Prendre soin des enfants, c’est pour elle leur enseigner que dépenser de l’argent est un crime, gagner de l’argent la vertu des vertus, c’est les exhorter dès la plus tendre enfance à se faire une « position » sûre – ou bien, s’il s’agit des filles, à faire un bon mariage –, ne leur laisser aucune liberté et les tenir sans cesse à l’œil. Mais cette vigilance inquiète et indiscrète, cette poursuite morose de leur prétendu bonheur, produit, en dépit de ses « bonnes intentions », un effet glacial sur toute la famille. Après des années, devenu depuis longtemps un homme fait, Balzac se souviendra encore qu’étant enfant, il sursautait au seul son de sa voix.

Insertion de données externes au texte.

KBase model GCF_000012925.1: Folate biosynthesis
Organism: Geobacter metallireducens GS-15
13 reactions and 6 genes.
The model file names no subsystems; reactions are grouped by the subsystem or pathway that their identifiers have in BiGG, VMH, KEGG or MetaCyc.

- L-Glutamine + Chorismate ⇌ L-Glutamate + ADC in the cytosol. chorismate:L-glutamine aminotransferase (EC 2.6.1.85), encoded by GMET_RS12560 or GMET_RS12560 or GMET_RS15095.
- ATP + L-Glutamate + Dihydropteroate → ADP + Phosphate + H+ + Dihydrofolate in the cytosol. 7,8-dihydropteroate:L-glutamate ligase (ADP-forming) (EC 6.3.2.12, 6.3.2.17), encoded by GMET_RS12460.
- ATP + L-Glutamate + Tetrahydrofolate → ADP + Phosphate + H+ + THF-L-glutamate in the cytosol. Tetrahydrofolate:L-glutamate gamma-ligase (ADP-forming) (EC 6.3.2.17), encoded by GMET_RS12460.
- ADC → Pyruvate + H+ + ABEE in the cytosol. 4-amino-4-deoxychorismate pyruvate-lyase (EC 4.1.3.38), encoded by GMET_RS15095.
- ABEE + 2-Amino-4-hydroxy-6-hydroxymethyl-7-8-dihydropteridinediphosphate → PPi + H+ + Dihydropteroate in the cytosol. 2-amino-4-hydroxy-6-hydroxymethyl-7,8-dihydropteridine-diphosphate:4-aminobenzoate 2-amino-4-hydroxydihydropteridine-6-methenyltransferase (EC 2.5.1.15), encoded by GMET_RS09545.
- ABEE + 6-hydroxymethyl dihydropterin ⇌ H2O + Dihydropteroate in the cytosol. 2-amino-4-hydroxy-6-hydroxymethyl-7,8-dihydropteridine:4-aminobenzoate 2-amino-4-hydroxydihydropteridine-6-methenyltransferase (EC 2.5.1.15), encoded by GMET_RS09545.
- H2O + GTP → Formamidopyrimidine nucleoside triphosphate in the cytosol. GTP 8,9-hydrolase (EC 3.5.4.16), encoded by GMET_RS15405.
- H2O + Formamidopyrimidine nucleoside triphosphate ⇌ Formate + H+ + 2,5-Diaminopyrimidine nucleoside triphosphate in the cytosol. formamidopyrimidine nucleoside triphosphate amidohydrolase (EC 3.5.4.16), encoded by GMET_RS15405.
- 2,5-Diaminopyrimidine nucleoside triphosphate ⇌ 2,5-Diamino-6-(5'-triphosphoryl-3',4'-trihydroxy-2'-oxopentyl)- amino-4-oxopyrimidine in the cytosol. 2,5-Diaminopyrimidine nucleoside triphosphate mutase (EC 3.5.4.16), encoded by GMET_RS15405.
- 2,5-Diamino-6-(5'-triphosphoryl-3',4'-trihydroxy-2'-oxopentyl)- amino-4-oxopyrimidine → H2O + 7,8-Dihydroneopterin 3'-triphosphate in the cytosol. 2-Amino-4-hydroxy-6-(erythro-1,2,3-trihydroxypropyl) dihydropteridine triphosphate hydrolase (EC 3.5.4.16), encoded by GMET_RS15405.
- 3 H2O + 7,8-Dihydroneopterin 3'-triphosphate → 3 Phosphate + 3 H+ + Dihydroneopterin in the cytosol. 2-Amino-4-hydroxy-6-(erythro-1,2,3-trihydroxypropyl) dihydropteridine triphosphate phosphohydrolase (alkaline optimum) (EC 3.1.3.1), no gene assigned.
- Dihydroneopterin → Glycolaldehyde + 6-hydroxymethyl dihydropterin in the cytosol. 2-amino-4-hydroxy-6-(D-erythro-1,2,3-trihydroxypropyl)-7,8-dihydropteridine glycolaldehyde-lyase (EC 4.1.2.25), no gene assigned.
- ATP + 6-hydroxymethyl dihydropterin ⇌ AMP + H+ + 2-Amino-4-hydroxy-6-hydroxymethyl-7-8-dihydropteridinediphosphate in the cytosol. ATP:2-amino-4-hydroxy-6-hydroxymethyl-7,8-dihydropteridine 6'-pyrophosphotransferase (EC 2.7.6.3), encoded by GMET_RS02470.

Genes: GMET_RS09545, GMET_RS15405, GMET_RS02470, GMET_RS15095, GMET_RS12560, GMET_RS12460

Ce que Balzac a souffert de cette femme constamment maussade et chez qui l’instinct maternel était refoulé au point qu’elle se tenait froidement en défense contre tous les mouvements du cœur de ses enfants, contre toutes les manifestations de leur tendresse expansive, on peut s’en faire une idée en entendant ce cri qu’il lance dans une de ses lettres : « Je n’ai jamais eu de mère ! » Quel motif mystérieux – serait-ce un réflexe de défense contre son mari, transféré sur les enfants – éloigna d’instinct Charlotte Balzac de ses deux premiers-nés, Honoré et Laure, tandis qu’elle choyait les deux plus jeunes, Laurence et Henri, il n’est sans doute guère possible de le découvrir aujourd’hui. Ce qui est sûr c’est qu’on peut à peine imaginer plus de froideur et d’indifférence de la part d’une mère à l’égard de son enfant. À peine a-t-elle mis son fils au monde – elle est encore sur son lit d’accouchée – qu’elle l’éloigne de la maison comme un lépreux. Le bébé est placé en nourrice chez la femme d’un gendarme et y reste jusqu’à quatre ans. Même alors on ne le laisse pas rentrer auprès de son père, de sa mère et de ses frères et sœurs, dans la maison pourtant spacieuse et bien située, on le met en demi-pension chez des étrangers. Une fois par semaine seulement, le dimanche, il peut aller voir les siens comme s’ils étaient de lointains parents. Jamais on ne lui fait la faveur de le laisser s’amuser avec ses cadets, on ne permet ni jouets ni cadeaux. Point de mère qui veille à son chevet quand il est malade, jamais il n’a entendu sa voix s’attendrir et quand il se presse, câlin, entre ses genoux et veut l’embrasser, elle repousse d’un mot sévère ces familiarités déplacées. Et à peine sait-il convenablement se servir de ses petites jambes, à sept ans, le voilà, cet indésirable, confiné dans un internat à Vendôme ; il faut avant tout qu’il soit loin, loin, ailleurs, dans une autre ville. Quand, au bout de sept années d’une intolérable discipline, Balzac rentre à la maison paternelle, sa mère lui fait, selon sa propre expression, « la vie si dure » qu’à dix-huit ans, de lui-même, il tourne le dos à ce milieu insupportable.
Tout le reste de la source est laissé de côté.